2. Pegged Currencies Why do you think a country suddenly decides to peg its currency to the dollar or some other currency? When a currency is unable to maintain the peg, what do you think are the typical forces that break the peg?

Part 2: 1. Limitations of Covered Interest Arbitrage Assume that the 1-year U.S. interest rate is 11 percent, while the 1-year interest rate in Malaysia is 40 percent. Assume that a U.S. bank is willing to purchase the currency of that country from you 1 year from now at a discount of 13 percent. Would covered interest arbitrage be worth considering? Is there any reason why you should not attempt covered interest arbitrage in this situation? (Ignore tax effects.)

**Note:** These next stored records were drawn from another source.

NADH dehydrogenase in Simonsiella muelleri ATCC 29453

Genome GCF_002951835.1 (Betaproteobacteria); 14 of 15 orthologous groups present.

- NuoB, NADH:ubiquinone oxidoreductase 20 kD subunit (chain B) or related Fe-S oxidoreductase (COG0377; EC 7.1.1.2): BWP33_RS00270 (WP_002642680.1, 159 aa)
- NuoD, NADH:ubiquinone oxidoreductase 49 kD subunit (chain D) (COG0649; EC 7.1.1.2): BWP33_RS00285 (WP_002642677.1, 418 aa)
- NuoK, NADH:ubiquinone oxidoreductase subunit 11 or 4L (chain K) (COG0713; EC 7.1.1.2): BWP33_RS00355 (WP_002642663.1, 101 aa)
- NuoA, NADH:ubiquinone oxidoreductase subunit 3 (chain A) (COG0838; EC 7.1.1.2): BWP33_RS00265 (WP_002642681.1, 122 aa)
- NuoJ, NADH:ubiquinone oxidoreductase subunit 6 (chain J) (COG0839; EC 7.1.1.2): BWP33_RS00350 (WP_002642664.1, 215 aa)
- NuoC, NADH:ubiquinone oxidoreductase 27 kD subunit (chain C) (COG0852; EC 7.1.1.2): BWP33_RS00280 (WP_002642678.1, 195 aa)
- NuoH, NADH:ubiquinone oxidoreductase subunit 1 (chain H) (COG1005; EC 7.1.1.2): BWP33_RS00325 (WP_002642669.1, 358 aa)
- NuoN, NADH:ubiquinone oxidoreductase subunit 2 (chain N) (COG1007; EC 7.1.1.2): BWP33_RS00405 (WP_002642653.1, 484 aa)
- NuoM, NADH:ubiquinone oxidoreductase subunit 4 (chain M) (COG1008; EC 7.1.1.2): BWP33_RS00400 (WP_002642654.1, 505 aa)
- NuoL, Membrane H+-translocase/NADH:ubiquinone oxidoreductase subunit 5 (chain L)/Multisubunit Na+/H+ antiporter, MnhA subunit (COG1009; EC 7.1.1.2): BWP33_RS00365 (WP_002642661.1, 671 aa)
- NuoG, NADH dehydrogenase/NADH:ubiquinone oxidoreductase 75 kD subunit (chain G) (COG1034; EC 7.1.1.2): BWP33_RS00320 (WP_002642670.1, 752 aa)
- NuoI, Formate hydrogenlyase subunit 6/NADH:ubiquinone oxidoreductase 23 kD subunit (chain I) (COG1143; EC 7.1.1.2): BWP33_RS00340 (WP_002642666.1, 159 aa), BWP33_RS11360 (WP_002642355.1, 83 aa)
- NuoF, NADH:ubiquinone oxidoreductase, NADH-binding 51 kD subunit (chain F) (COG1894; EC 7.1.1.2): BWP33_RS00305 (WP_002642673.1, 433 aa)
- NuoE, NADH:ubiquinone oxidoreductase 24 kD subunit (chain E) (COG1905; EC 7.1.1.2): BWP33_RS00295 (WP_002642675.1, 157 aa)
Not found in this genome: NDUFA12 (COG3761)
Virion - Adenovirus - Oreochromis niloticus (Nile tilapia)
KEGG pathway onl03267
Organism: Oreochromis niloticus (Nile tilapia) (Eukaryotes > Animals > Fishes > other Teleostei)
Class: Genetic Information Processing > Information processing in viruses

## Genes
- cxadr (100698711): coxsackievirus and adenovirus receptor [K06788]
- vsig8b (100699117): coxsackievirus and adenovirus receptor homolog [K06788]
- vsig8a (100706898): coxsackievirus and adenovirus receptor homolog [K06788]
- 102079310: coxsackievirus and adenovirus receptor homolog [K06788]
- 102080507: coxsackievirus and adenovirus receptor homolog [K06788]
- 109197901: coxsackievirus and adenovirus receptor homolog [K06788]
- 109200285: coxsackievirus and adenovirus receptor homolog isoform X1 [K06788]
One subsystem of 521392.9 (emmamglass/ProbioticsAndWomensHealth), a genome-scale metabolic model of Helcobacillus massiliensis: 6 reactions and 6 genes.
The model file names no subsystems; reactions are grouped by the subsystem or pathway that their identifiers have in BiGG, VMH, KEGG or MetaCyc.

1. Propanoate:CoA ligase (ADP-forming), EC 6.2.1.13
   Propionate + ATP + CoA <-> Propionyl-CoA + ADP + Phosphate  (cytosol)
   Genes: mez:Mtc_1391

2. PTAALT-RXN, EC 2.3.1.-, 2.3.1.222, 2.3.1.8
   Phosphate + Propionyl-CoA <-> Propionyl phosphate + CoA  (cytosol)
   Genes: bgg:CFK41_12530

3. ATP:propanoate phosphotransferase, EC 2.7.2.1, 2.7.2.15
   ATP + Propionate <-> ADP + Propionyl phosphate  (cytosol)
   Genes: djj:COP05_08855

4. 2-Oxobutanoate formate lyase, EC 2.3.1.-, 2.3.1.54
   CoA + 2-Oxobutyrate <-> Formate + Propionyl-CoA  (cytosol)
   Genes: asg:FB03_03550 or dva:DAD186_05750

5. Propionyladenylate:Coa Propionyltransferase, EC 6.2.1.1, 6.2.1.17
   CoA + Propionyladenylate <-> AMP + H+ + Propionyl-CoA  (cytosol)
   Genes: brr:C1N80_12640

6. ATP:propanoate adenyltransferase, EC 6.2.1.1, 6.2.1.17
   ATP + Propionate -> Propionyladenylate + PPi  (cytosol)
   Genes: brr:C1N80_12640

Genes: mez:Mtc_1391, bgg:CFK41_12530, asg:FB03_03550, dva:DAD186_05750, djj:COP05_08855, brr:C1N80_12640

Subsystem: Propanoate metabolism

2. Interpreting Changes in the Forward Premium Assume that interest rate parity holds. At the beginning of the month, the spot rate of the Canadian dollar is $.70, while the 1-year forward rate is $.68. Assume that U.S. interest rates increase steadily over the month. At the end of the month, the 1-year forward rate is higher than it was at the beginning of the month. Yet, the 1-year forward discount is larger (the 1-year premium is more negative) at the end of the month than it was at the beginning of the month. Explain how the relationship between the U.S. interest rate and the Canadian interest rate changed from the beginning of the month until the end of the month.